07 September 2012

Buy to Let takes a hit

The Buy to Let market has been hit hard this week as two of the major players make significant changes to their criteria.

BM Solutions (part of the Lloyds Banking Group) have withdrawn their House to House product.  What does this mean?  Well, the majority of investment mortgages, or better known as Buy to Lets work on a required rental calculation.  Most use a 125% rule.  Therefore the rental payment must be 125% of the monthly mortgage payment, usually based on the actual interest pay rate.  If the rental payment was short in calculation, then the loan offered would be reduced to fit.

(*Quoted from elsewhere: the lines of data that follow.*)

3. ATP:D-fructose-6-phosphate 1-phosphotransferase, EC 2.7.1.11
   ATP + D-fructose-6-phosphate → H+ + ADP + D-fructose-1,6-bisphosphate  (cytosol)
   Genes: NZ_GG662006_1_232 or NZ_GG662008_1_14
   KEGG R00756; MetaNetX MNXR106666

4. D-fructose-1,6-bisphosphate D-glyceraldehyde-3-phosphate-lyase (glycerone-phosphate-forming), EC 4.1.2.13
   D-fructose-1,6-bisphosphate ⇌ Glycerone-phosphate + Glyceraldehyde3-phosphate  (cytosol)
   Genes: NZ_GG662012_1_144
   KEGG R01068; MetaNetX MNXR99459

5. D-glyceraldehyde-3-phosphate aldose-ketose-isomerase, EC 5.3.1.1
   Glyceraldehyde3-phosphate ⇌ Glycerone-phosphate  (cytosol)
   Genes: NZ_GG662011_1_46
   KEGG R01015; MetaNetX MNXR104918

6. Sedoheptulose 1,7-bisphosphate D-glyceraldehyde-3-phosphate-lyase, EC 4.1.2.13
   Sedoheptulose 1,7-bisphosphate ⇌ Glycerone-phosphate + D-Erythrose4-phosphate  (cytosol)
   Genes: NZ_GG662012_1_144
   KEGG R01829; MetaNetX MNXR99461

7. D-Fructose 1-phosphate D-glyceraldehyde-3-phosphate-lyase, EC 4.1.2.13
   D-fructose-1-phosphate ⇌ Glycerone-phosphate + D-Glyceraldehyde  (cytosol)
   Genes: NZ_GG662012_1_144
   KEGG R02568; MetaNetX MNXR99460

8. beta-D-fructose-1,6-bisphosphate D-glyceraldehyde-3-phosphate-lyase (glycerone-phosphate-forming), EC 4.1.2.13
   1,6-di-O-phosphonato-beta-D-fructofuranose ⇌ Glycerone-phosphate + Glyceraldehyde3-phosphate  (cytosol)
   Genes: NZ_GG662012_1_144

9. D-Glyceraldehyde-3-phosphate:NAD+ oxidoreductase(phosphorylating), EC 1.2.1.12
   Phosphate + NAD + Glyceraldehyde3-phosphate ⇌ H+ + NADH + 1,3-Bisphospho-D-glycerate  (cytosol)
   Genes: NZ_GG662011_1_48 or NZ_GG662014_1_642
   KEGG R01061; MetaNetX MNXR100040

10. ATP:3-phospho-D-glycerate 1-phosphotransferase, EC 2.7.2.3
   ATP + 3-Phosphoglycerate ⇌ ADP + 1,3-Bisphospho-D-glycerate  (cytosol)
   Genes: NZ_GG662011_1_47
   KEGG R01512; MetaNetX MNXR102538

11. 3-phospho-D-glycerate 1,2-phosphomutase, EC 5.4.2.11
   H+ + 1,3-Bisphospho-D-glycerate → DPG  (cytosol)
   KEGG R01662; MetaNetX MNXR107112

12. 2,3-bisphospho-D-glycerate 2-phosphohydrolase, EC 5.4.2.11
   H2O + DPG → Phosphate + 2 H+ + 3-Phosphoglycerate  (cytosol)

13. 2-Phospho-D-glycerate 2,3-phosphomutase, EC 5.4.2.12
   2-Phospho-D-glycerate ⇌ 3-Phosphoglycerate  (cytosol)
   KEGG R01518; MetaNetX MNXR102547

14. CTP:D-fructose-6-phosphate 1-phosphotransferase, EC 2.7.1.11
   CTP + D-fructose-6-phosphate → H+ + CDP + D-fructose-1,6-bisphosphate  (cytosol)
   Genes: NZ_GG662006_1_232 or NZ_GG662008_1_14
   KEGG R00767; MetaNetX MNXR106674

15. CTP:pyruvate 2-O-phosphotransferase, EC 2.7.1.40
   H+ + Phosphoenolpyruvate + CDP → Pyruvate + CTP  (cytosol)
   Genes: NZ_GG662011_1_40
   KEGG R00572; MetaNetX MNXR103373

16. CTP:Sedoheptulose 7-phosphate 1-phosphotransferase, EC 2.7.1.11
   CTP + Sedoheptulose7-phosphate → H+ + CDP + Sedoheptulose 1,7-bisphosphate  (cytosol)
   Genes: NZ_GG662006_1_232 or NZ_GG662008_1_14

17. CTP:D-Tagatose 6-phosphate 1-phosphotransferase, EC 2.7.1.11
   CTP + D-Tagatose 6-phosphate → H+ + CDP + D-Tagatose 1,6-biphosphate  (cytosol)
   Genes: NZ_GG662006_1_232 or NZ_GG662008_1_14
   KEGG R03237; MetaNetX MNXR108039

18. CTP:D-fructose-6-phosphate 1-phosphotransferase, EC 2.7.1.11
   CTP + 6-O-phosphonato-beta-D-fructofuranose → H+ + CDP + 1,6-di-O-phosphonato-beta-D-fructofuranose  (cytosol)
   Genes: NZ_GG662006_1_232 or NZ_GG662008_1_14

19. UTP:D-fructose-6-phosphate 1-phosphotransferase, EC 2.7.1.11
   UTP + D-fructose-6-phosphate → H+ + UDP + D-fructose-1,6-bisphosphate  (cytosol)
   Genes: NZ_GG662006_1_232 or NZ_GG662008_1_14
   KEGG R00769; MetaNetX MNXR106676

20. ITP:D-fructose-6-phosphate 1-phosphotransferase, EC 2.7.1.11
   ITP + D-fructose-6-phosphate → H+ + IDP + D-fructose-1,6-bisphosphate  (cytosol)
   Genes: NZ_GG662006_1_232 or NZ_GG662008_1_14
   KEGG R00770; MetaNetX MNXR106677

21. ITP:pyruvate 2-O-phosphotransferase, EC 2.7.1.40
   H+ + Phosphoenolpyruvate + IDP → Pyruvate + ITP  (cytosol)
   Genes: NZ_GG662011_1_40
   KEGG R00724; MetaNetX MNXR103374

22. ITP:D-glucose 6-phosphotransferase, EC 2.7.1.1, 2.7.1.2
   D-Glucose + ITP → H+ + D-glucose-6-phosphate + IDP  (cytosol)
   Genes: NZ_GG662014_1_391
   KEGG R00725; MetaNetX MNXR105324

23. alpha-D-Glucose 6-phosphate ketol-isomerase, EC 5.3.1.9
   D-glucose-6-phosphate ⇌ beta-D-Glucose 6-phosphate  (cytosol)
   Genes: NZ_GG662013_1_168

24. beta-D-Glucose 6-phosphate ketol-isomerase, EC 5.3.1.9
   beta-D-Glucose 6-phosphate ⇌ D-fructose-6-phosphate  (cytosol)
   Genes: NZ_GG662013_1_168

25. ITP:D-fructose 6-phosphotransferase, EC 2.7.1.1, 2.7.1.2
   ITP + D-Fructose → H+ + IDP + D-fructose-6-phosphate  (cytosol)
   Genes: NZ_GG662014_1_391
   KEGG R00876; MetaNetX MNXR106729

26. ITP:D-mannose 6-phosphotransferase, EC 2.7.1.1, 2.7.1.2
   ITP + D-Mannose → H+ + IDP + D-mannose-6-phosphate  (cytosol)
   Genes: NZ_GG662014_1_391
   KEGG R01327; MetaNetX MNXR105328

27. ITP:Sedoheptulose 7-phosphate 1-phosphotransferase, EC 2.7.1.11
   ITP + Sedoheptulose7-phosphate → H+ + IDP + Sedoheptulose 1,7-bisphosphate  (cytosol)
   Genes: NZ_GG662006_1_232 or NZ_GG662008_1_14

28. ITP:D-glucosamine 6-phosphotransferase, EC 2.7.1.1, 2.7.1.2
   ITP + GLUM → H+ + IDP + D-Glucosamine phosphate  (cytosol)
   Genes: NZ_GG662014_1_391
   KEGG R01964; MetaNetX MNXR105330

The now defunct House to House product ignored this requirement and looked at the Buy to Let using the customer’s income and expenditure.  It was one of the only products in the market that offered this option and was incredibly useful for properties where rental coverage did not cover the mortgage payments by the required rental calculation.  The lender would consider the customers income when considering loan amounts.
The Mortgage Works (part of Nationwide) have also made a number of changes to their Buy to Let offerings.  These include the withdrawal of their regulated Buy to Let offering.   A regulated Buy to Let is where a sizeable portion of the property is rented out to a family member.  They have also withdrawn the option for clients to buy a property from a relative. 

With property prices still low, First Time Buyers struggling to get on the property ladder and returns on savings still relatively unattractive, many have invested in property as a long term investment.  This area of the mortgage market has been buoyant and as such, many lenders are incurring service issues.  So these are substantial moves by two major lenders begging the question if this is the start of more negative things to come?   Let’s hope not!